The Obama administration has refused to call the Taliban terrorists and has strongly advocated a peace deal with the group even as they continue to wage attacks.
"The goal for the government of Afghanistan is to ultimately come to a negotiated solution with the Taliban," Cleveland said. "So our expectation, and we said this before, is it there is really not a military solution to what is happening here in Afghanistan."
On the Taliban's aim to take a provincial capital, the general noted their stabs at Lashkar Gah and Kunduz. "The last few weeks have certainly reinforced to us ...this is a tough fight and we do have a ways to go."
He said a big reason the Taliban attacked Kunduz at the beginning of the month was "it got an awful lot of press coverage" and "helps put additional suffering on the people of Kunduz, and when that happens, that then puts additional pressure on the government."
"We saw the Taliban absolutely destroy parts of the city. They destroyed the power grid, which then resulted in a loss of electricity and water. We saw them go ahead and destroy cell towers, as well as several civilian residences," Cleveland added.

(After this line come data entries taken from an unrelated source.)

# Carbapenem biosynthesis - Bacillus pumilus SH-B9
KEGG pathway bpus00332
Organism: Bacillus pumilus SH-B9 (Prokaryotes > Bacteria > Bacilli > Bacillus)
Class: Metabolism > Biosynthesis of other secondary metabolites

Reactions
L-Glutamate => L-Glutamyl 5-phosphate. ATP + L-Glutamate <=> ADP + L-Glutamyl 5-phosphate (R00239, EC 2.7.2.11). Catalysed by glutamate 5-kinase: UP12_09335, UP12_06375.
L-Glutamyl 5-phosphate => L-Glutamate 5-semialdehyde. L-Glutamate 5-semialdehyde + Orthophosphate + NADP+ <=> L-Glutamyl 5-phosphate + NADPH + H+ (R03313, EC 1.2.1.41). Catalysed by glutamate-5-semialdehyde dehydrogenase: proA (UP12_09330), proA (UP12_06380).
One subsystem of Path2Models BMID000000141420, a genome-scale metabolic model of Pseudonocardia dioxanivorans (strain ATCC 55486 / DSM 44775 / JCM 13855 / CB1190): 44 reactions and 135 genes.
The model assigns no subsystems; reactions are grouped by the KEGG pathway of their KEGG reaction. Arrows are two-way because the pipeline did not curate directions.

1. Acetyl-CoA:acetyl-CoA C-acetyltransferase, EC 2.3.1.16, 2.3.1.9
   CoA + acetoacetyl-CoA(4-) <-> 2 acetyl-CoA(4-)  (intracellular)
   Genes: Psed_0648 or Psed_0932 or Psed_1715 or Psed_3737 or Psed_6148 or Psed_6174 or Psed_6777
   KEGG R00238

2. acetyl-CoA:enzyme N6-(dihydrolipoyl)lysine S-acetyltransferase, EC 2.3.1.12
   dihydrolipoylprotein + acetyl-CoA(4-) <-> CoA + [Dihydrolipoyllysine-residue acetyltransferase] S-acetyldihydrolipoyllysine  (intracellular)
   Genes: Psed_3077 or Psed_3712 or Psed_6608 or Psed_0136 or Psed_2074 or Psed_2075 or Psed_2141 or Psed_3075 or Psed_3076 or Psed_3308 or Psed_3707 or Psed_3708 or Psed_3710 or Psed_3727 or Psed_3728 or Psed_3930 or Psed_4565 or Psed_4973 or Psed_4974 or Psed_5273 or Psed_6609 or Psed_6610
   KEGG R02569

3. R03270, EC 1.2.4.1
   H(+) + [Dihydrolipoyllysine-residue acetyltransferase] S-acetyldihydrolipoyllysine + Thiamine diphosphate <-> 2-Hydroxyethyl-ThPP + Enzyme N6-(lipoyl)lysine  (intracellular)
   Genes: Psed_2074 or Psed_2075 or Psed_2141 or Psed_3075 or Psed_3076 or Psed_3707 or Psed_3708 or Psed_3710 or Psed_3727 or Psed_3728 or Psed_3930 or Psed_4973 or Psed_4974 or Psed_6609 or Psed_6610 or Psed_0136 or Psed_3077 or Psed_3308 or Psed_3712 or Psed_4565 or Psed_5273 or Psed_6608
   KEGG R03270

4. pyruvate:thiamin diphosphate acetaldehydetransferase (decarboxylating), EC 1.2.4.1, 2.2.1.6, 4.1.1.1
   H(+) + H(+) + pyruvate + Thiamine diphosphate <-> CO(2) + 2-Hydroxyethyl-ThPP  (intracellular)
   Genes: Psed_2074 or Psed_2075 or Psed_2141 or Psed_3075 or Psed_3076 or Psed_3707 or Psed_3708 or Psed_3710 or Psed_3727 or Psed_3728 or Psed_3930 or Psed_4973 or Psed_4974 or Psed_6609 or Psed_6610 or Psed_1449 or Psed_1820 or Psed_1821 or Psed_3157 or Psed_3705 or Psed_3925 or Psed_0136 or Psed_3077 or Psed_3308 or Psed_3712 or Psed_4565 or Psed_5273 or Psed_6608 or MetaCyc_GHMF_3508_MONOMER or MetaCyc_GHMF_6080_MONOMER or MetaCyc_GHMF_2108_MONOMER or MetaCyc_GHMF_2109_MONOMER or MetaCyc_GHMF_2175_MONOMER or MetaCyc_GHMF_3111_MONOMER or MetaCyc_GHMF_3112_MONOMER or MetaCyc_GHMF_3742_MONOMER or MetaCyc_GHMF_3743_MONOMER or MetaCyc_GHMF_3744_MONOMER or MetaCyc_GHMF_3745_MONOMER or MetaCyc_GHMF_3762_MONOMER or MetaCyc_GHMF_3763_MONOMER or MetaCyc_GHMF_3970_MONOMER or MetaCyc_GHMF_5020_MONOMER or MetaCyc_GHMF_5021_MONOMER or MetaCyc_GHMF_6665_MONOMER or MetaCyc_GHMF_6666_MONOMER
   KEGG R00014

5. GTP:oxaloacetate carboxy-lyase (adding GTP;phosphoenolpyruvate-forming), EC 4.1.1.32
   H(+) + oxaloacetate + GTP <-> CO(2) + GDP(2-) + phosphoenolpyruvate  (intracellular)
   Genes: Psed_6619 or Psed_6164 or MetaCyc_GHMF_6675_MONOMER
   KEGG R00431

6. ITP:oxaloacetate carboxy-lyase (adding ITP; phosphoenolpyruvate-forming), EC 4.1.1.32, 4.1.1.49
   H(+) + CO(2) + phosphoenolpyruvate + IDP <-> ITP(3-) + oxaloacetate  (intracellular)
   Genes: Psed_6619 or Psed_6164
   KEGG R00726

7. (S)-malate:NAD+ oxidoreductase, EC 1.1.1.299, 1.1.1.37, 1.1.1.38
   H(+) + NADH(2-) + oxaloacetate <-> NAD(+) + (S)-malate  (intracellular)
   Genes: Psed_2085 or Psed_2875 or MetaCyc_GHMF_6382_MONOMER
   KEGG R00342

8. (S)-malate hydro-lyase (fumarate-forming), EC 4.2.1.2
   H2O + fumarate(2-) <-> (S)-malate  (intracellular)
   Genes: Psed_0958 or Psed_3979 or MetaCyc_GHMF_979_MONOMER or MetaCyc_GHMF_4019_MONOMER
   KEGG R01082

9. (S)-malate:NAD+ oxidoreductase (decarboxylating), EC 1.1.1.38, 1.1.1.39, 1.1.1.40, 4.1.1.3
   NAD(+) + (S)-malate <-> NADH(2-) + CO(2) + pyruvate  (intracellular)
   Genes: Psed_3601 or Psed_5135 or MetaCyc_GHMF_2910_MONOMER
   KEGG R00214
Pathway: Metabolic pathways - Baumannia cicadellinicola Hc (Homalodisca coagulata) (part 2 of 3)
KEGG pathway bci01100
Organism: Baumannia cicadellinicola Hc (Homalodisca coagulata) (Prokaryotes > Bacteria > other Gammaproteobacteria > Palibaumannia)

Glycolysis, core module involving three-carbon compounds (module M00002, complete in this genome):
2. D-Glyceraldehyde 3-phosphate <=> 3-Phospho-D-glyceroyl phosphate. D-Glyceraldehyde 3-phosphate + Orthophosphate + NAD+ <=> 3-Phospho-D-glyceroyl phosphate + NADH + H+ (R01061, EC 1.2.1.12). Catalysed by glyceraldehyde 3-phosphate dehydrogenase (phosphorylating): gapA (BCI_0443).
3. 3-Phospho-D-glyceroyl phosphate <=> 3-Phospho-D-glycerate. ATP + 3-Phospho-D-glycerate <=> ADP + 3-Phospho-D-glyceroyl phosphate (R01512, EC 2.7.2.3). Catalysed by phosphoglycerate kinase: pgk (BCI_0645).
4. 3-Phospho-D-glycerate <=> 2-Phospho-D-glycerate. 2-Phospho-D-glycerate <=> 3-Phospho-D-glycerate (R01518, EC 5.4.2.11). Catalysed by 2,3-bisphosphoglycerate-dependent phosphoglycerate mutase: gpmA (BCI_0251).
5. 2-Phospho-D-glycerate <=> Phosphoenolpyruvate. 2-Phospho-D-glycerate <=> Phosphoenolpyruvate + H2O (R00658, EC 4.2.1.11). Catalysed by enolase 1/2/3: eno (BCI_0221).
6. Phosphoenolpyruvate <=> Pyruvate. ATP + Pyruvate <=> ADP + Phosphoenolpyruvate (R00200, EC 2.7.1.40). Catalysed by pyruvate kinase: pykA (BCI_0310).

Pyrimidine deoxyribonucleotide biosynthesis, UDP => dTTP (module M00938, complete in this genome):
1. UDP <=> dUDP. Reaction R02018 (BCI_0386, nrdB), as in step 7 of module M00053.
2. dUDP <=> dUTP. Reaction R02331 (ndk), as in step 8 of module M00053.
3. dUTP <=> dUMP. dUTP + H2O <=> dUMP + Diphosphate (R02100, EC 3.6.1.23). Catalysed by dUTP diphosphatase: dut (BCI_0182).
4. dUMP <=> dTMP. dUMP + 5,10-Methylenetetrahydrofolate <=> Dihydrofolate + dTMP (R02101, EC 2.1.1.45). Catalysed by thymidylate synthase: thyA (BCI_0544).
5. dTMP <=> dTDP. ATP + dTMP <=> ADP + dTDP (R02094, EC 2.7.4.9). Catalysed by dTMP kinase: tmk (BCI_0431).
6. dTDP <=> dTTP. ATP + dTDP <=> ADP + dTTP (R02093, EC 2.7.4.6). Catalysed by nucleoside-diphosphate kinase: ndk.

Guanine ribonucleotide biosynthesis, IMP => GDP,GTP (module M00050, complete in this genome):
1. IMP <=> Xanthosine 5'-phosphate. IMP + NAD+ + H2O <=> Xanthosine 5'-phosphate + NADH + H+ (R01130, EC 1.1.1.205). Catalysed by IMP dehydrogenase: guaB (BCI_0651).
2. Xanthosine 5'-phosphate <=> GMP. ATP + Xanthosine 5'-phosphate + Ammonia <=> AMP + Diphosphate + GMP (R01230, EC 6.3.5.2). Catalysed by GMP synthase (glutamine-hydrolysing): guaA (BCI_0650). Alternatively: ATP + Xanthosine 5'-phosphate + L-Glutamine + H2O <=> AMP + Diphosphate + GMP + L-Glutamate (R01231, EC 6.3.5.2). Catalysed by GMP synthase (glutamine-hydrolysing): guaA.
3. GMP <=> GDP. ATP + GMP <=> ADP + GDP (R00332, EC 2.7.4.8). Catalysed by guanylate kinase: gmk (BCI_0110).
4. GDP <=> GTP. ATP + GDP <=> ADP + GTP (R00330, EC 2.7.4.6). Catalysed by nucleoside-diphosphate kinase: ndk.

Pyrimidine ribonucleotide biosynthesis, UMP => UDP/UTP,CDP/CTP (module M00052, complete in this genome):
1. UMP <=> UDP. ATP + UMP <=> ADP + UDP (R00158, EC 2.7.4.22). Catalysed by uridylate kinase: pyrH (BCI_0529).
2. UDP <=> UTP. ATP + UDP <=> ADP + UTP (R00156, EC 2.7.4.6). Catalysed by nucleoside-diphosphate kinase: ndk.
3. UTP <=> CTP. ATP + UTP + Ammonia <=> ADP + Orthophosphate + CTP (R00571, EC 6.3.4.2). Catalysed by CTP synthase: pyrG (BCI_0222). Alternatively: ATP + UTP + L-Glutamine + H2O <=> ADP + Orthophosphate + CTP + L-Glutamate (R00573, EC 6.3.4.2). Catalysed by CTP synthase: pyrG.
4. CTP <=> CDP. ATP + CDP <=> ADP + CTP (R00570, EC 2.7.4.6). Catalysed by nucleoside-diphosphate kinase: ndk.

NAD biosynthesis, aspartate => quinolinate => NAD (module M00115, complete in this genome):
1. L-Aspartate <=> Iminoaspartate. L-Aspartate + Oxygen <=> Iminoaspartate + Hydrogen peroxide (R00481, EC 1.4.3.16). Catalysed by L-aspartate oxidase: nadB (BCI_0614).
2. Iminoaspartate <=> Quinolinate. Quinolinate + 2 H2O + Orthophosphate <=> Iminoaspartate + Glycerone phosphate (R04292, EC 2.5.1.72). Catalysed by quinolinate synthase: nadA (BCI_0102).
3. Quinolinate <=> Nicotinate D-ribonucleotide. Nicotinate D-ribonucleotide + Diphosphate + CO2 <=> Quinolinate + 5-Phospho-alpha-D-ribose 1-diphosphate (R03348, EC 2.4.2.19). Catalysed by nicotinate-nucleotide pyrophosphorylase (carboxylating): nadC (BCI_0513).
4. Nicotinate D-ribonucleotide <=> Deamino-NAD+. ATP + Nicotinate D-ribonucleotide <=> Diphosphate + Deamino-NAD+ (R03005, EC 2.7.7.18). Catalysed by nicotinate-nucleotide adenylyltransferase: nadD (BCI_0234).
5. Deamino-NAD+ <=> NAD+. ATP + Deamino-NAD+ + Ammonia <=> AMP + Diphosphate + NAD+ (R00189, EC 6.3.1.5). Catalysed by NAD+ synthase: nadE (BCI_0288).

Coenzyme A biosynthesis, pantothenate => CoA (module M00120, complete in this genome):
1. Pantothenate <=> D-4'-Phosphopantothenate. ATP + Pantothenate <=> ADP + D-4'-Phosphopantothenate (R03018, EC 2.7.1.33). Catalysed by type I pantothenate kinase: coaA (BCI_0359).
2. D-4'-Phosphopantothenate <=> (R)-4'-Phosphopantothenoyl-L-cysteine. CTP + D-4'-Phosphopantothenate + L-Cysteine <=> CMP + Diphosphate + (R)-4'-Phosphopantothenoyl-L-cysteine (R04231, EC 6.3.2.5). Catalysed by phosphopantothenoylcysteine decarboxylase / phosphopantothenate---cysteine ligase: dfp (BCI_0183).
3. (R)-4'-Phosphopantothenoyl-L-cysteine <=> Pantetheine 4'-phosphate. (R)-4'-Phosphopantothenoyl-L-cysteine <=> Pantetheine 4'-phosphate + CO2 (R03269, EC 4.1.1.36). Catalysed by phosphopantothenoylcysteine decarboxylase / phosphopantothenate---cysteine ligase: dfp.
4. Pantetheine 4'-phosphate <=> Dephospho-CoA. ATP + Pantetheine 4'-phosphate <=> Diphosphate + Dephospho-CoA (R03035, EC 2.7.7.3). Catalysed by pantetheine-phosphate adenylyltransferase: coaD (BCI_0176).
5. Dephospho-CoA <=> CoA. ATP + Dephospho-CoA <=> ADP + CoA (R00130, EC 2.7.1.24). Catalysed by dephospho-CoA kinase: coaE (BCI_0514).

"And the situation was obviously not anything that anybody wanted to see. At the end of the day, the ANDSF did successfully hold the city, and then they subsequently cleared the city. And it did take them a while, but those in the military do know that to try and clear an enemy out of an urban environment and not cause further destruction is a very difficult tactical problem."
Cleveland said the Taliban "control or influence about 10 percent of the Afghan population."
"We believe that the government controls about two-thirds of the population," he said. "And then the balance between the two is really the contested area."